reaction | equation | compartment | EC | gene rule | PMID
2-(Nomega-L-arginino)succinate arginine-lyase (fumarate-forming) | L-argininium(1+) + fumarate(2-) ⇌ (N(omega)-L-arginino)succinate(1-) | intracellular | 4.3.2.1 | Cpin_6550 or MetaCyc_GHYR_6639_MONOMER | -
L-Citrulline:L-aspartate ligase (AMP-forming) | H(+) + diphosphate(3-) + AMP + (N(omega)-L-arginino)succinate(1-) ⇌ L-citrulline zwitterion + ATP + L-aspartate(1-) | intracellular | 6.3.4.5 | Cpin_6556 or MetaCyc_GHYR_6645_MONOMER | -
N-acetyl-L-citrulline amidohydrolase | H2O + N-acetyl-L-citrullinate ⇌ L-citrulline zwitterion + acetate | intracellular | 3.5.1.16, 3.5.1.- | - | -
L-Glutamate:ammonia ligase (ADP-forming) | H(+) + L-glutamine zwitterion + ADP + phosphate ⇌ NH4(+) + ATP + L-glutamate | intracellular | 6.3.1.2 | Cpin_1662 or Cpin_7211 or MetaCyc_GHYR_1707_MONOMER or MetaCyc_GHYR_7309_MONOMER | -
L-glutamate:NAD+ oxidoreductase (deaminating) | H2O + NAD(+) + L-glutamate ⇌ H(+) + NADH(2-) + NH4(+) + 2-oxoglutarate | intracellular | 1.4.1.2, 1.4.1.3, 1.4.1.4 | Cpin_1525 or Cpin_0615 or Cpin_0730 or Cpin_0731 or Cpin_1646 or Cpin_3447 or Cpin_6257 | -
L-Glutamate:NADP+ oxidoreductase (deaminating) | H2O + NADP(+) + L-glutamate ⇌ H(+) + NH4(+) + 2-oxoglutarate + NADPH | intracellular | 1.4.1.13, 1.4.1.2, 1.4.1.3, 1.4.1.4 | Cpin_1525 or Cpin_0615 or Cpin_0730 or Cpin_0731 or Cpin_1646 or Cpin_3447 or Cpin_6257 or MetaCyc_GHYR_1529_MONOMER | -
N2-Acetyl-L-ornithine:2-oxoglutarate aminotransferase | 2-oxoglutarate + N(2)-acetyl-L-ornithine zwitterion ⇌ 2-acetamido-5-oxopentanoate + L-glutamate | intracellular | 2.6.1.11 | Cpin_6554 or MetaCyc_GHYR_6643_MONOMER | -
N-acetyl-L-glutamate-5-semialdehyde:NADP+ 5-oxidoreductase (phosphrylating) | H(+) + N-acetyl-L-gamma-glutamyl phosphate(3-) + NADPH ⇌ 2-acetamido-5-oxopentanoate + NADP(+) + phosphate | intracellular | 1.2.1.38 | Cpin_6555 or MetaCyc_GHYR_6644_MONOMER | -
(S)-1-pyrroline-5-carboxylate:NADP+ oxidoreductase | 2 H2O + (S)-1-pyrroline-5-carboxylate + NADP(+) ⇌ H(+) + NADPH + L-glutamate | intracellular | 1.5.1.12 | Cpin_5491 or MetaCyc_GHYR_5571_MONOMER | -
(S)-1-pyrroline-5-carboxylate:NAD+ oxidoreductase | 2 H2O + (S)-1-pyrroline-5-carboxylate + NAD(+) ⇌ H(+) + NADH(2-) + L-glutamate | intracellular | 1.5.1.-, 1.5.1.12 | Cpin_5491 | -
L-Ornithine:2-oxo-acid aminotransferase | L-ornithinium(1+) + 2-oxoglutarate ⇌ L-glutamic 5-semialdehyde zwitterion + L-glutamate | intracellular | 2.6.1.13 | Cpin_4031 | -
L-Glutamate 5-semialdehyde:NAD+ oxidoreductase | H2O + L-glutamic 5-semialdehyde zwitterion + NAD(+) ⇌ 2 H(+) + NADH(2-) + L-glutamate | intracellular | 1.5.1.12 | Cpin_5491 | -
L-erythro-4-hydroxyglutamate:2-oxoglutarate aminotransferase | 2-oxoglutarate + 4-hydroxy-L-glutamate(1-) ⇌ L-glutamate + D-4-hydroxy-2-oxoglutarate | intracellular | 2.6.1.1, 2.6.1.23 | Cpin_0615 or Cpin_1646 or Cpin_6257 | -
D-4-Hydroxy-2-oxoglutarate glyoxylate-lyase | pyruvate + glyoxylate ⇌ D-4-hydroxy-2-oxoglutarate | intracellular | 4.1.1.3, 4.1.2.14, 4.1.3.16 | Cpin_6830 | -
D-Aspartate:2-oxoglutarate aminotransferase | 4-hydroxy-L-glutamate(1-) + oxaloacetate ⇌ D-4-hydroxy-2-oxoglutarate + D-aspartate(1-) | intracellular | 2.6.1.21 | Cpin_0615 or Cpin_1646 or Cpin_6257 | -
ATP:L-glutamate 5-phosphotransferase | ATP + L-glutamate ⇌ L-gamma-glutamyl phosphate(2-) + ADP | intracellular | 2.7.2.11 | Cpin_6815 or MetaCyc_GHYR_6911_MONOMER | -
L-glutamate-5-semialdehyde:NADP+ 5-oxidoreductase (phosphorylating) | H(+) + L-gamma-glutamyl phosphate(2-) + NADPH ⇌ L-glutamic 5-semialdehyde zwitterion + NADP(+) + phosphate | intracellular | 1.2.1.41 | Cpin_6814 or MetaCyc_GHYR_6910_MONOMER | -
R03314 | H(+) + H2O + (S)-1-pyrroline-5-carboxylate ⇌ L-glutamic 5-semialdehyde zwitterion | intracellular | - | - | -
L-Proline:NADP+ 5-oxidoreductase | 2 H(+) + (S)-1-pyrroline-5-carboxylate + NADPH ⇌ L-proline + NADP(+) | intracellular | 1.5.1.2 | Cpin_0657 or Cpin_6455 or MetaCyc_GHYR_672_MONOMER | -
trans-4-Hydroxy-L-proline:NADP+ 5-oxidoreductase | H(+) + H(+) + NADPH + 1-pyrroline-3-hydroxy-5-carboxylate ⇌ NADP(+) + trans-4-hydroxy-L-proline zwitterion | intracellular | 1.5.1.12, 1.5.1.2 | Cpin_0657 | -
trans-4-Hydroxy-L-proline:NAD+ 5-oxidoreductase | H(+) + H(+) + NADH(2-) + 1-pyrroline-3-hydroxy-5-carboxylate ⇌ NAD(+) + trans-4-hydroxy-L-proline zwitterion | intracellular | 1.5.1.12, 1.5.1.2 | Cpin_0657 | -
trans-4-Hydroxy-L-proline 2-epimerase | cis-4-hydroxy-D-proline zwitterion ⇌ trans-4-hydroxy-L-proline zwitterion | intracellular | 5.1.1.8 | Cpin_5572 or MetaCyc_GHYR_5652_MONOMER | -
trans-4-Hydroxy-L-proline:(acceptor) oxidoreductase | H(+) + FADH2 + 1-pyrroline-3-hydroxy-5-carboxylate ⇌ trans-4-hydroxy-L-proline zwitterion + FAD | intracellular | 1.5.-.-, 1.5.1.12, 1.5.99.8 | Cpin_0657 | -
L-Proline,2-oxoglutarate:oxygen oxidoreductase (4-hydroxylating) | CO(2) + succinate(2-) + trans-4-hydroxy-L-proline zwitterion ⇌ L-proline + 2-oxoglutarate + dioxygen | intracellular | 1.14.11.-, 1.14.11.2, 1.14.11.29 | MetaCyc_GHYR_6468_MONOMER | -
N-Acetylputrescine:oxygen oxidoreductase(deaminating)(flavin-containing) | H(+) + NH4(+) + 4-acetamidobutanal + hydrogen peroxide ⇌ H(+) + N-acetylputrescinium + H2O + dioxygen | intracellular | 1.4.3.4 | Cpin_0081 or Cpin_5972 or Cpin_5977 or Cpin_6047 | -
L-Arginine:oxygen 2-oxidoreductase (decarboxylating) | dioxygen + L-argininium(1+) ⇌ CO(2) + H2O + 4-guanidiniumylbutanamide(1+) | intracellular | 1.13.12.1 | MetaCyc_GHYR_5847_MONOMER | -
4-Guanidinobutanamide amidohydrolase | H2O + 4-guanidiniumylbutanamide(1+) ⇌ 4-guanidinobutanoic acid zwitterion + NH4(+) | intracellular | 3.5.1.4 | MetaCyc_GHYR_4337_MONOMER | -
Urea amidohydrolase | 2 H(+) + urea + H2O ⇌ CO(2) + 2 NH4(+) | intracellular | 3.5.1.5 | Cpin_1472 or Cpin_1473 or Cpin_1474 or MetaCyc_GHYR_1516_MONOMER or MetaCyc_GHYR_1517_MONOMER or MetaCyc_GHYR_1518_MONOMER | -
S-adenosyl-L-methionine carboxy-lyase [(5-deoxy-5-adenosyl)(3-aminopropyl)methylsulfonium-forming] | H(+) + S-adenosyl-L-methionine ⇌ CO(2) + S-adenosylmethioninaminium | intracellular | 4.1.1.50 | Cpin_1573 or MetaCyc_GHYR_1618_MONOMER | -
S-adenosylmethioninamine:putrescine 3-aminopropyltransferase | H(+) + spermidine(3+) + 5'-S-methyl-5'-thioadenosine ⇌ putrescine + S-adenosylmethioninaminium | intracellular | 2.5.1.16 | Cpin_1569 or MetaCyc_GHYR_1614_MONOMER | -
S-adenosylmethioninamine:spermidine 3-aminopropyltransferase | H(+) + 5'-S-methyl-5'-thioadenosine + spermine(4+) ⇌ spermidine(3+) + S-adenosylmethioninaminium | intracellular | 2.5.1.16, 2.5.1.22 | Cpin_1569 | -
Agmatine amidinohydrolase | H2O + agmatinium(2+) ⇌ urea + putrescine | intracellular | 3.5.3.11 | Cpin_3076 or MetaCyc_GHYR_723_MONOMER or MetaCyc_GHYR_1316_MONOMER or MetaCyc_GHYR_3144_MONOMER or MetaCyc_GHYR_6377_MONOMER | -
N-Carbamoylputrescine amidohydrolase | 2 H(+) + N-carbamoylputrescinium(1+) + H2O ⇌ putrescine + CO(2) + NH4(+) | intracellular | 3.5.1.53 | Cpin_3446 or Cpin_3938 | -
L-arginine carboxy-lyase (agmatine-forming) | H(+) + L-argininium(1+) ⇌ CO(2) + agmatinium(2+) | intracellular | 4.1.1.19 | Cpin_6223 or MetaCyc_GHYR_5847_MONOMER | -
Agmatine iminohydrolase | H2O + agmatinium(2+) ⇌ N-carbamoylputrescinium(1+) + NH4(+) | intracellular | 3.5.3.12 | Cpin_3937 or MetaCyc_GHYR_4013_MONOMER | -
L-Glutamine amidohydrolase | H2O + L-glutamine zwitterion ⇌ NH4(+) + L-glutamate | intracellular | 1.4.1.13, 1.4.7.1, 3.5.1.2, 3.5.1.38, 4.3.3.6, 6.3.5.4, 6.3.5.5 | Cpin_1662 or Cpin_7211 or MetaCyc_GHYR_942_MONOMER or MetaCyc_GHYR_1625_MONOMER or MetaCyc_GHYR_1690_MONOMER or MetaCyc_GHYR_3472_MONOMER or MetaCyc_GHYR_745_MONOMER or MetaCyc_GHYR_1529_MONOMER or MetaCyc_GHYR_3781_MONOMER or MetaCyc_GHYR_4983_MONOMER | -
acetyl-CoA:L-glutamate N-acetyltransferase | H(+) + CoA + N-acetyl-L-glutamate(2-) ⇌ acetyl-CoA(4-) + L-glutamate | intracellular | 2.1.4.1, 2.3.1.1 | MetaCyc_GHYR_6639_MONOMER | -
Carbon-dioxide:ammonia ligase (ADP-forming,carbamate-phosphorylating) | 3 H(+) + carbamoyl phosphate(2-) + 2 ADP + phosphate ⇌ CO(2) + NH4(+) + H2O + 2 ATP | intracellular | 6.3.4.16 | MetaCyc_GHYR_942_MONOMER or MetaCyc_GHYR_1690_MONOMER | -
L-Arginine amidinohydrolase | H2O + L-argininium(1+) ⇌ L-ornithinium(1+) + urea | intracellular | 3.5.3.1 | Cpin_1296 or Cpin_6292 or MetaCyc_GHYR_723_MONOMER or MetaCyc_GHYR_1316_MONOMER or MetaCyc_GHYR_3144_MONOMER or MetaCyc_GHYR_6377_MONOMER | -
Creatine amidinohydrolase | H2O + creatine zwitterion ⇌ urea + sarcosine | intracellular | 3.5.3.3 | - | -
L-Proline:NAD+ 5-oxidoreductase | H(+) + H(+) + NADH(2-) + (S)-1-pyrroline-5-carboxylate ⇌ L-proline + NAD(+) | intracellular | 1.5.1.2, 1.5.99.8 | Cpin_0657 or Cpin_6455 | -
L-1-Pyrroline-3-hydroxy-5-carboxylate:NAD+ oxidoreductase | 2 H2O + NAD(+) + 1-pyrroline-3-hydroxy-5-carboxylate ⇌ H(+) + NADH(2-) + 4-hydroxy-L-glutamate(1-) | intracellular | 1.5.1.-, 1.5.1.12 | Cpin_5491 or MetaCyc_GHYR_5571_MONOMER | -
L-1-Pyrroline-3-hydroxy-5-carboxylate:NADP+ oxidoreductase | 2 H2O + NADP(+) + 1-pyrroline-3-hydroxy-5-carboxylate ⇌ H(+) + 4-hydroxy-L-glutamate(1-) + NADPH | intracellular | 1.5.1.12 | Cpin_5491 | -
L-erythro-4-Hydroxyglutamate:NAD+ oxidoreductase | H2O + L-4-hydroxyglutamate semialdehyde + NAD(+) ⇌ 2 H(+) + NADH(2-) + 4-hydroxy-L-glutamate(1-) | intracellular | 1.5.1.12, 1.5.99.8 | Cpin_5491 or Cpin_6455 | -
4-aminobutanal:NAD+ 1-oxidoreductase | H2O + 4-ammoniobutanal + NAD(+) ⇌ 2 H(+) + NADH(2-) + 4-aminobutanoate | intracellular | 1.2.1.-, 1.2.1.19, 1.2.1.3 | Cpin_0449 or Cpin_2087 or Cpin_3681 or Cpin_4152 | -
4-Aminobutyraldehyde:NAD+ oxidoreductase | H2O + 4-ammoniobutanal + NADP(+) ⇌ 2 H(+) + 4-aminobutanoate + NADPH | intracellular | 1.2.1.3 | Cpin_0449 or Cpin_2087 or Cpin_3681 or Cpin_4152 | -
N4-Acetylaminobutanal:NAD+ oxidoreductase | 2 H(+) + NADH(2-) + 4-acetamidobutanoate ⇌ 4-acetamidobutanal + H2O + NAD(+) | intracellular | 1.2.1.3 | Cpin_0449 or Cpin_2087 or Cpin_3681 or Cpin_4152 or MetaCyc_GHYR_458_MONOMER or MetaCyc_GHYR_1308_MONOMER or MetaCyc_GHYR_2376_MONOMER or MetaCyc_GHYR_3752_MONOMER or MetaCyc_GHYR_4042_MONOMER or MetaCyc_GHYR_5665_MONOMER or MetaCyc_GHYR_2142_MONOMER or MetaCyc_GHYR_4228_MONOMER | -
N-succinyl-L-glutamate 5-semialdehyde:NAD+ oxidoreductase | 2 H(+) + NADH(2-) + N-(3-carboxylatopropanoyl)-L-glutamate(3-) ⇌ N-succinyl-L-glutamic 5-semialdehyde(2-) + H2O + NAD(+) | intracellular | 1.2.1.71 | MetaCyc_GHYR_458_MONOMER or MetaCyc_GHYR_1308_MONOMER or MetaCyc_GHYR_2376_MONOMER or MetaCyc_GHYR_3752_MONOMER or MetaCyc_GHYR_5665_MONOMER | -
L-proline:(acceptor) oxidoreductase | H(+) + AH2 + (S)-1-pyrroline-5-carboxylate ⇌ L-proline + an oxidized electron acceptor | intracellular | 1.5.99.8 | Cpin_6455 or Cpin_0657 or MetaCyc_GHYR_6543_MONOMER | -
R00135 | H2O + a peptide ⇌ L-proline + a peptide | intracellular | 3.4.11.5 | Cpin_0261 | -
ATP:N-acetyl-L-glutamate 5-phosphotransferase | ATP + N-acetyl-L-glutamate(2-) ⇌ N-acetyl-L-gamma-glutamyl phosphate(3-) + ADP | intracellular | 2.7.2.8 | Cpin_6552 or MetaCyc_GHYR_6641_MONOMER | -
carbamoyl-phosphate:N2-succinyl-L-ornithine carbamoyltransferase | H(+) + N(2)-(3-carboxylatopropionyl)-L-citrullinate + phosphate ⇌ N(2)-succinyl-L-ornithinate(1-) + carbamoyl phosphate(2-) | intracellular | 2.1.3.11 | Cpin_6553 | -
carbamoyl-phosphate:N2-acetyl-L-ornithine carbamoyltransferase | H(+) + N-acetyl-L-citrullinate + phosphate ⇌ carbamoyl phosphate(2-) + N(2)-acetyl-L-ornithine zwitterion | intracellular | 2.1.3.9 | MetaCyc_GHYR_6642_MONOMER | -
Creatinine amidohydrolase | creatinine + H2O ⇌ creatine zwitterion | intracellular | 3.5.2.10 | MetaCyc_GHYR_2902_MONOMER | -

### To do
State how many lines of the listing include "phosphorylating", and write nothing else.

### Answer for the task
2